── Data section
Paper: PMC5654951
Gene lists read by software from the paper's tables and supplementary files (Rummagene). Names were converted to human gene symbols, whatever the organism studied; row order is not kept.

Column: Table_3.XLSX-Supplementary_Table_3-Unnamed_4
Caption: Click here for additional data file
Genes (359): SLC15A2, AKAP6, MYO3A, RHBDL3, LGSN, CSMD1, LAMA1, FAT3, PGM5, ZFPM2, ATOSA, HINFP, ZNF277, DGKH, AGMO, QSOX2, CRACDL, SCYL3, BTNL8, ITPR2, TTC16, USP28, PSMD13, ENTREP1, FGFR4, HECW1, SIRPB1, DNASE1L1, SNTB1, DOLPP1, MCMBP, KCND2, FDX2, PHLPP2, MAP2K3, SLC8A1, GOSR1, PHF11, USP9X, ANKFN1, KANK2, FAM227B, DNAH10, COL4A3, ABCA10, ADAM22, PMS2, UNC5A, SLC4A10, RAC1, TBC1D14, SMARCD3, SLC4A5, AKAP3, DUOX2, NFATC2IP, SLC6A4, UNC79, MYL6B, LARS1, DNMBP, ZDHHC7, ANK2, KLF13, ZNF274, SYTL5, ZNF451, LMLN, SCN2A, AKAP12, AFF3, ZNF136, WDR72, CSPG4, SCAF8, NOX4, PLCB4, IPO9, RFX1, SLC8A2, SLC16A7, DCDC2, NFATC4, SPATA31H1, ESYT1, CEACAM8, TMEM237, COL6A6, PNPLA6, ASPHD2, SMC5, VCL, CLCA2, PARG, GPC5, HELLS, SLC30A8, RELN, ACADS, FBXO32, FUBP3, NARS1, RUBCN, GDF9, KIF20B, TBC1D32, DNER, TNS3, ECI1, ANKRD17, EPHB3, CNTNAP3, CD22, RIMBP3, ZNF569, PDE7B, BAZ2A, SLC27A5, NCOA6, C3AR1, PPP1R26, FAT4, FCGBP, RNF4, PRAMEF1, RAI2, MUC4, ERCC3, FRMPD4, PIGU, DENND4A, ATP12A, DENND3, BEND3, HMCN1, PPRC1, BRWD3, COQ3, NFIB, CNOT2, DBNDD1, GPR87, PGAP2, POLR3E, OR2A14, TOPBP1, GPC4, GCN1, SSPN, DNAH17, KDM3B, MECP2, VWCE, OR8A1, TCEA3, MKI67, NEK11, ZNF169, USP31, TTN, EIF2AK3, TGM1, MTMR11, SCN8A, POTEG, MUC6, CLCN5, ITGAV, BCS1L, PRKG1, CHL1, THOC2, MEIS1, MYLK, LAMA3, DENND5B, TMA16, ASPRV1, AGFG2, CDKL5, DGKI, AVPR2, ELAPOR1, ESYT3, FOXD4, FLRT2, ITGA5, OR2L13, AQR, RASGRP1, RFX6, ROS1, CCNB3, FAP, LRBA, PXMP4, IGSF1, LONRF2, DDX19B, TBC1D3, RTN3, SVOPL, ADGRG4, STC1, ZNF79, ASB4, CFAP91, ABCA13, WWP1, PMFBP1, GPM6A, TNC, PDE4A, LRRC4C, TTBK2, FGF7, PRKCB, IL7R, ARHGEF12, PPP4R4, PRSS12, LRP4, KIF3B, DCHS2, TNS1, COL12A1, NBEA, MRM1, BMP5, SMARCA4, CX3CL1, TRPM8, BRWD1, TNR, THRB, GIGYF1, PABIR3, CDK4, COL5A2, NLGN1, SMARCAD1, GNL3L, RYR1, MAPT, CALCR, ZBTB9, SLC49A4, NAV2, ENTPD7, CAP2, ADGRG3, ADGRL3, COLGALT1, PCDHGA12, ASTN1, FBN2, HIVEP1, TP63, CEP135, CNOT9, FKRP, PCDHB11, USP42, ADAM19, MEF2D, FAT2, RYR3, ATP1A3, MMP1, TMEM68, PCDHB5, TARBP1, PSG8, MYO19, AOC2, COL4A6, DHX36, KCNH5, LGALS9, FSIP2, TTC7A, OAS1, ZNF607, GDAP1, PHYKPL, MYO9A, WDR59, MXD1, CDH18, XYLT1, GAK, MS4A6E, CKAP5, SH2D2A, UTP25, RTL1, PRAMEF11, MIA2, PARN, ZC4H2, SLC26A9, CHRM3, TSNARE1, SACK1B, GRIA2, INSC, TGFB1I1, GOLGA3, COL4A2, PTCHD1, ARHGAP17, ERICH3, TMEM127, ZNF804A, FBXO39, FYB1, TBX15, TSHR, SIVA1, VSTM4, MANEA, SNX24, POLH, RAPGEF5, ARHGAP20, PCDHGA1, MED12L, MTPAP, DNAH8, CUBN, FST, RNF11, SLC38A1, SLAMF9, ENPEP, ZBTB7B, ANK1, EPRS1, PAFAH2, CFAP43, CFAP251, PATJ, NBPF15, STOX1, ASPM, CPNE8, MYOCD, PLEKHA7, SRCIN1, NBAS, PFAS, PGR, DCTN3, DRP2, FBRS, COA6, OR1C1, RPAP1, EPB41
Source: Rummagene, which extracts columns of genes from supplementary tables. Genes are given as human symbols even where the study used another organism, and not in the table's order.

Genes (15): CAV1, EGFR, FN1, GNG11, IGFBP4, ITGAV, MMP3, PDGFC, PDGFRB, SNAI2, TMEM132A, VEGFA, VEGFB, VEGFC, WNT5A
Column: 432_2015_2074_MOESM1_ESM.docx-1-Table_S3_qRT-PCR_Data_for_Gene_Subset_reported_in_Figs_1-4
Caption: Supplementary material 1 (DOCX 24 kb)

Genes (21): AHNAK, BMP1, CDH2, COL1A2, COL3A1, COL5A2, FN1, GNG11, IGFBP4, ITGA5, ITGAV, MMP2, MMP3, SERPINE1, SNAI2, SPARC, TCF4, TMEFF1, TMEM132A, VCAN, VPS13A
Column: 432_2015_2074_MOESM1_ESM.docx-1-Unnamed_6
Caption: Supplementary material 1 (DOCX 24 kb)

Paper: PMC4751176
────
» **Exercise**: Which lines in the records above contain the string "Rummagene"? Copy each one.

» **Response**:
Gene lists read by software from the paper's tables and supplementary files (Rummagene). Names were converted to human gene symbols, whatever the organism studied; row order is not kept.
Source: Rummagene, which extracts columns of genes from supplementary tables. Genes are given as human symbols even where the study used another organism, and not in the table's order.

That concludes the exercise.